M ³ is preferably Si. When M ³ is Si, M ¹ is preferably Li.

L is an element activated as luminescent ions, and preferably contains at least Eu. For example, Eu alone, a combination of Eu and rare earth elements other than Eu, a combination of Eu and Bi, and a combination of Eu and Mn can be used. Eu preferably contains at least divalent Eu (Eu ²⁺ ), that is, only divalent Eu (Eu ²⁺ ) or divalent Eu (Eu ²⁺ ) and trivalent Eu (Eu ³⁺ ) is preferred. When Eu contains divalent Eu (Eu ²⁺ ), the phosphor can emit yellow light when excited by blue light. The ratio of Eu ²⁺ is preferably 70% or more, more preferably 75% or more, and further preferably 80% or more in terms of atomic ratio with respect to the total amount of Eu. Note that the Li ₂ SrSiO ₄ : Eu phosphor disclosed in Patent Document 1 has only Eu with trivalent Eu (Eu ³⁺ ) and emits red light.
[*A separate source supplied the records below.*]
A KEGG organism pathway
Organism: Homo sapiens (human) (Eukaryotes > Animals > Mammals > Primates)

## Interactions and regulation
  Key: -> activation, -| inhibition, => induced expression, =| repressed expression, --- binding, -+- dissociation, ..> indirect effect, -/- lost interaction, ... state change.
  Saccharin sodium anhydrous/Acesulfame potassium (NF)/Cyclamate -> the complex of TAS1R3 + TAS1R2
  the complex of TAS1R3 + TAS1R2 -> GNB3/GNAT3/GNG13
  GNB3/GNAT3/GNG13 -> PLCB1 group (PLCB1, PLCB2, PLCB3, PLCB4); PDE1A/PDE1C/PDE1B
  PLCB1 group -> D-myo-Inositol 1,4,5-trisphosphate
  D-myo-Inositol 1,4,5-trisphosphate -> ITPR3
  Sucrose/D-Fructose/D-Glucose -> the complex of TAS1R3 + TAS1R2
  D-Phenylalanine/D-Alanine/D-Serine -> the complex of TAS1R3 + TAS1R2
  ADCY6/ADCY8/ADCY4 -> 3',5'-Cyclic AMP
  3',5'-Cyclic AMP -> PRKACA/PRKACB/PRKACG
  TAS1R2 --- TAS1R3
  Calcium cation -> TRPM5
  SCN2A/SCN3A/SCN9A -> CALHM1
  GMP -> GRM1/GRM4; the complex of TAS1R1 + TAS1R3
  the complex of TAS1R1 + TAS1R3 -> GNB3/GNAT3/GNG13
  IMP -> GRM1/GRM4; the complex of TAS1R1 + TAS1R3
  L-Glutamate -> GRM1/GRM4; the complex of TAS1R1 + TAS1R3
  TAS1R1 --- TAS1R3
  Acetylcholine -> CHRM3
  CHRM3 -> CALHM1 (indirect effect)
  ATP -> P2RX2; P2RX3; P2RY1; P2RY4
  Hydrochloric acid -> the complex of PKD2L1 + PKD1L3
  Citrate -> the complex of PKD2L1 + PKD1L3
  (S)-Malate -> the complex of PKD2L1 + PKD1L3
  PKD1L3 --- PKD2L1
  4-Aminobutanoate -> GABBR1/GABBR2; GABRA1 group (GABRA1, GABRA2, GABRA3, GABRA4, GABRA5, GABRA6)
  Serotonin -> HTR1A group (HTR1A, HTR1B, HTR1D, HTR1E, HTR1F)
  Serotonin -> HTR3C group (HTR3C, HTR3D, HTR3E, HTR3A, HTR3B) (binding/association)

## Genes
  HCN4 (10021): hyperpolarization activated cyclic nucleotide gated potassium channel 4 [K04957]
  ADCY6 (112): adenylate cyclase 6 [K08046; EC 4.6.1.1]
  CHRM3 (1131): cholinergic receptor muscarinic 3 [K04131]
  ADCY8 (114): adenylate cyclase 8 [K08048; EC 4.6.1.1]
  HTR3C (170572): 5-hydroxytryptamine receptor 3C [K04819]
  ADCY4 (196883): adenylate cyclase 4 [K08044; EC 4.6.1.1]
  HTR3D (200909): 5-hydroxytryptamine receptor 3D [K04819]
  P2RX2 (22953): purinergic receptor P2X 2 [K05216]
  PLCB1 (23236): phospholipase C beta 1 [K05858; EC 3.1.4.11]
  GABBR1 (2550): gamma-aminobutyric acid type B receptor subunit 1 [K04615]
  CALHM1 (255022): calcium homeostasis modulator 1 [K19738]
  GABRA1 (2554): gamma-aminobutyric acid type A receptor subunit alpha1 [K05175]
  GABRA2 (2555): gamma-aminobutyric acid type A receptor subunit alpha2 [K05175]
  GABRA3 (2556): gamma-aminobutyric acid type A receptor subunit alpha3 [K05175]
  GABRA4 (2557): gamma-aminobutyric acid type A receptor subunit alpha4 [K05175]
  GABRA5 (2558): gamma-aminobutyric acid type A receptor subunit alpha5 [K05175]
  GABRA6 (2559): gamma-aminobutyric acid type A receptor subunit alpha6 [K05175]
  TAS2R39 (259285): taste 2 receptor member 39 [K08474]
  TAS2R40 (259286): taste 2 receptor member 40 [K08474]
  TAS2R41 (259287): taste 2 receptor member 41 [K08474]
  TAS2R43 (259289): taste 2 receptor member 43 [K08474]
  TAS2R31 (259290): taste 2 receptor member 31 [K08474]
  TAS2R45 (259291): taste 2 receptor member 45 [K08474]
  TAS2R46 (259292): taste 2 receptor member 46 [K08474]
  TAS2R30 (259293): taste 2 receptor member 30 [K08474]
  TAS2R19 (259294): taste 2 receptor member 19 [K08474]
  TAS2R20 (259295): taste 2 receptor member 20 [K08474]
  TAS2R50 (259296): taste 2 receptor member 50 [K08474]
  GNB3 (2784): G protein subunit beta 3 [K07825]
  HTR3E (285242): 5-hydroxytryptamine receptor 3E [K04819]
  GRM1 (2911): glutamate metabotropic receptor 1 [K04603]
  GRM4 (2914): glutamate metabotropic receptor 4 [K04607]
  TRPM5 (29850): transient receptor potential cation channel subfamily M member 5 [K04980]
  HTR1A (3350): 5-hydroxytryptamine receptor 1A [K04153]
  HTR1B (3351): 5-hydroxytryptamine receptor 1B [K04153]
  HTR1D (3352): 5-hydroxytryptamine receptor 1D [K04153]
  HTR1E (3354): 5-hydroxytryptamine receptor 1E [K04153]
  HTR1F (3355): 5-hydroxytryptamine receptor 1F [K04153]
  HTR3A (3359): 5-hydroxytryptamine receptor 3A [K04819]
  TAS2R60 (338398): taste 2 receptor member 60 [K08474]
  PKD1L3 (342372): polycystin 1 like 3, transient receptor potential channel interacting [K04989]
  GNAT3 (346562): G protein subunit alpha transducin 3 [K19729]
  TAS2R42 (353164): taste 2 receptor member 42 [K08474]
  ITPR3 (3710): inositol 1,4,5-trisphosphate receptor type 3 [K04960]
  ASIC2 (40): acid sensing ion channel subunit 2 [K04828]
  P2RX3 (5024): purinergic receptor P2X 3 [K05217]
  P2RY1 (5028): purinergic receptor P2Y1 [K04270]
  P2RY4 (5030): pyrimidinergic receptor P2Y4 [K04271]
  TAS2R3 (50831): taste 2 receptor member 3 [K08474]
  TAS2R4 (50832): taste 2 receptor member 4 [K08474]
  TAS2R16 (50833): taste 2 receptor member 16 [K08474]
  TAS2R1 (50834): taste 2 receptor member 1 [K08474]
  TAS2R9 (50835): taste 2 receptor member 9 [K08474]
  TAS2R8 (50836): taste 2 receptor member 8 [K08474]
  TAS2R7 (50837): taste 2 receptor member 7 [K08474]
  TAS2R13 (50838): taste 2 receptor member 13 [K08474]
  TAS2R10 (50839): taste 2 receptor member 10 [K08474]
  TAS2R14 (50840): taste 2 receptor member 14 [K08474]
  PDE1A (5136): phosphodiesterase 1A [K13755; EC 3.1.4.17]
  PDE1C (5137): phosphodiesterase 1C [K13755; EC 3.1.4.17]
  PDE1B (5153): phosphodiesterase 1B [K13755; EC 3.1.4.17]
  GNG13 (51764): G protein subunit gamma 13 [K04547]
  PLCB2 (5330): phospholipase C beta 2 [K05858; EC 3.1.4.11]
  PLCB3 (5331): phospholipase C beta 3 [K05858; EC 3.1.4.11]
  PLCB4 (5332): phospholipase C beta 4 [K05858; EC 3.1.4.11]
  TAS2R5 (54429): taste 2 receptor member 5 [K08474]
  PRKACA (5566): protein kinase cAMP-activated catalytic subunit alpha [K04345; EC 2.7.11.11]
  PRKACB (5567): protein kinase cAMP-activated catalytic subunit beta [K04345; EC 2.7.11.11]
  PRKACG (5568): protein kinase cAMP-activated catalytic subunit gamma [K04345; EC 2.7.11.11]
  TAS2R38 (5726): taste 2 receptor member 38 [K08474]
  SCN2A (6326): sodium voltage-gated channel alpha subunit 2 [K04834]
  SCN3A (6328): sodium voltage-gated channel alpha subunit 3 [K04836]
  SCN9A (6335): sodium voltage-gated channel alpha subunit 9 [K04841]
  SCNN1A (6337): sodium channel epithelial 1 subunit alpha [K04824]
  SCNN1B (6338): sodium channel epithelial 1 subunit beta [K04825]
  SCNN1G (6340): sodium channel epithelial 1 subunit gamma [K04827]
  CACNA1A (773): calcium voltage-gated channel subunit alpha1 A [K04344]
  CACNA1C (775): calcium voltage-gated channel subunit alpha1 C [K04850]
  TAS1R2 (80834): taste 1 receptor member 2 [K04625]
  TAS1R1 (80835): taste 1 receptor member 1 [K04624]
  TAS1R3 (83756): taste 1 receptor member 3 [K04626]
  KCNK5 (8645): potassium two pore domain channel subfamily K member 5 [K04916]
  PKD2L1 (9033): polycystin 2 like 1, transient receptor potential cation channel [K04990]
  HTR3B (9177): 5-hydroxytryptamine receptor 3B [K04819]
  ENTPD2 (954): ectonucleoside triphosphate diphosphohydrolase 2 [K01509; EC 3.6.1.-]
  GABBR2 (9568): gamma-aminobutyric acid type B receptor subunit 2 [K04615]

## Compounds on the map
ATP; ADP; AMP; L-Glutamate; D-Glucose; Calcium cation; H+; Sucrose; D-Fructose; IMP; D-Alanine; GMP; (S)-Malate; Citrate; Maltose; Potassium cation; 4-Aminobutanoate; L-Noradrenaline; 3',5'-Cyclic AMP; D-Serine; Serotonin; D-myo-Inositol 1,4,5-trisphosphate; Hydrochloric acid; Sodium cation; Salicin; Acetylcholine; D-Phenylalanine; Quinine; Aspartame; Saccharin; Saccharin sodium anhydrous; Cyclamate

This pathway is Taste transduction - Homo sapiens (human).
KEGG pathway hsa04742
Class: Organismal Systems > Sensory system

Five basic tastes are recognized by humans and most other animals - bitter, sweet, sour, salty and umami. In vertebrates, taste stimuli are detected by taste receptor cells (TRCs). At least three distinct cell types are found in mammalian taste buds : type I cells, type II cells, and type III cells. Type I cells express epithelial sodium channel (ENaC) and are considered to be the major mediator of perception of low salt. In type II cells, transduction of bitter, sweet and umami is mediated by a canonical PLC-beta/IP3-signaling cascade, which culminates in the opening of the TRPM5 ion channel. This produces a depolarization that may allow CALMH1 channels to open and release ATP, which serves as a neurotransmitter to activate closely associated nerve afferents expressing P2X2, P2X3 receptors and adjacent type III cells expressing P2Y4 receptors. Type II taste cells also secrete acetylcholine (ACh) that appears to stimulate muscarinic receptors, specifically M3, on the same or neighboring Type II cells. This muscarinic feedback augments taste-evoked release of ATP. In type III cells, sour taste is initiated when protons enter through apically located proton-selective ion channels: polycystic kidney disease 2-like 1 protein (PKD2L1) and polycystic kidney disease 1-like 3 protein (PKD1L3) channels. Weak acids may also activate sour cells by penetrating the cell membrane and leading to closure of resting K+ channels and membrane depolarization. Further, voltage-gated Ca2+ channels are activated and release vesicular serotonin (5-HT), norepinephrine (NE) and gamma-aminobutyric acid (GABA). 5-HT and GABA provide negative paracrine feedback onto receptor cells by activating 5-HT1A and GABAA, GABAB receptors, respectively. 5-HT also functions as a transmitter between presynaptic cells and the sensory afferent.

## Drugs
  Aspartame (NF/INN); Acesulfame potassium (NF); Aspartame acesulfame (NF)

## Related pathways
  Calcium signaling pathway

## References
  Liman ER et al. Peripheral coding of taste. Neuron 81:984-1000 (2014) doi:10.1016/j.neuron.2014.02.022
  Kinnamon SC and Finger TE. A taste for ATP: neurotransmission in taste buds. Front Cell Neurosci 7:264 (2013) doi:10.3389/fncel.2013.00264
  Roper SD. Taste buds as peripheral chemosensory processors. Semin Cell Dev Biol 24:71-9 (2013) doi:10.1016/j.semcdb.2012.12.002
  Kinnamon SC. Taste receptor signalling - from tongues to lungs. Acta Physiol (Oxf) 204:158-68 (2012) doi:10.1111/j.1748-1716.2011.02308.x
  Kinnamon SC. Neurosensory transmission without a synapse: new perspectives on taste signaling. BMC Biol 11:42 (2013) doi:10.1186/1741-7007-11-42
  Chaudhari N and Roper SD. The cell biology of taste. J Cell Biol 190:285-96 (2010) doi:10.1083/jcb.201003144
  Vandenbeuch A and Kinnamon SC. Why do taste cells generate action potentials? J Biol 8:42 (2009) doi:10.1186/jbiol138
  Chandrashekar J et al. The receptors and cells for mammalian taste. Nature 444:288-94 (2006) doi:10.1038/nature05401
  Vandenbeuch A et al. Role of the ectonucleotidase NTPDase2 in taste bud function. Proc Natl Acad Sci U S A 110:14789-94 (2013) doi:10.1073/pnas.1309468110
  Taruno A et al. CALHM1 ion channel mediates purinergic neurotransmission of sweet, bitter and umami tastes. Nature 495:223-6 (2013) doi:10.1038/nature11906
  Gao N et al. Voltage-gated sodium channels in taste bud cells. BMC Neurosci 10:20 (2009) doi:10.1186/1471-2202-10-20
  Zheng W et al. A novel PKD2L1 C-terminal domain critical for trimerization and channel function. Sci Rep 5:9460 (2015) doi:10.1038/srep09460
  Shimada S et al. Acid-sensing ion channels in taste buds. Arch Histol Cytol 69:227-31 (2006) doi:10.1679/aohc.69.227
  Dando R and Roper SD. Acetylcholine is released from taste cells, enhancing taste signalling. J Physiol 590:3009-17 (2012) doi:10.1113/jphysiol.2012.232009
  Kaya N et al. A paracrine signaling role for serotonin in rat taste buds: expression and localization of serotonin receptor subtypes. Am J Physiol Regul Integr Comp Physiol 286:R649-58 (2004) doi:10.1152/ajpregu.00572.2003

The lower limit of a is 0.9 or more, preferably 0.95 or more. The upper limit of a is 1.5 or less, preferably 1.2 or less, more preferably 1.1 or less (particularly 1.05 or less).
The lower limit of b is 0.8 or more, preferably 0.9 or more. The upper limit of b is 1.2 or less, preferably 1.1 or less, more preferably 1.05 or less.
The lower limit of c is 0.005 or more, preferably 0.01 or more, more preferably 0.015 or more. The upper limit of c is 0.2 or less, preferably 0.1 or less, more preferably 0.05 or less.
The lower limit of d is 0.8 or more, and the upper limit is 1.2 or less.
The value of b + c and d are the same or different, and are preferably 0.9 or more (particularly 0.95 or more), 1.1 or less (particularly 1.05 or less), and more preferably 1.

  The ratio of a to (b + c) (a / (b + c)), the ratio of a to d (a / d), and the ratio of (b + c) to d ((b + c) / d) are the same or different. .9 to 1.1, preferably 0.95 to 1.05.

The lower limit of x is 0.001 or more, preferably 0.005 or more, and more preferably 0.01 or more. The upper limit of x is 1.0 or less, preferably 0.5 or less, more preferably 0.1 or less (particularly 0.08 or less).
The lower limit of y is 3.0 or more, preferably 3.5 or more, more preferably 3.7 or more. The upper limit of y is 4.0 or less, preferably 3.95 or less, and more preferably 3.9 or less.
y is preferably 4-3x / 2. The phosphor (nucleus) of the present invention represented by the formula: M ¹ _2a (M ² _b L _c ) M ³ _d O _y N _x is produced by replacing part of oxygen with nitrogen in the production process. Ideally, y = 4-3x / 2 is preferable. However, when firing in a reducing atmosphere, anion deficiency may occur, so y = 4-3x / 2 may not be obtained.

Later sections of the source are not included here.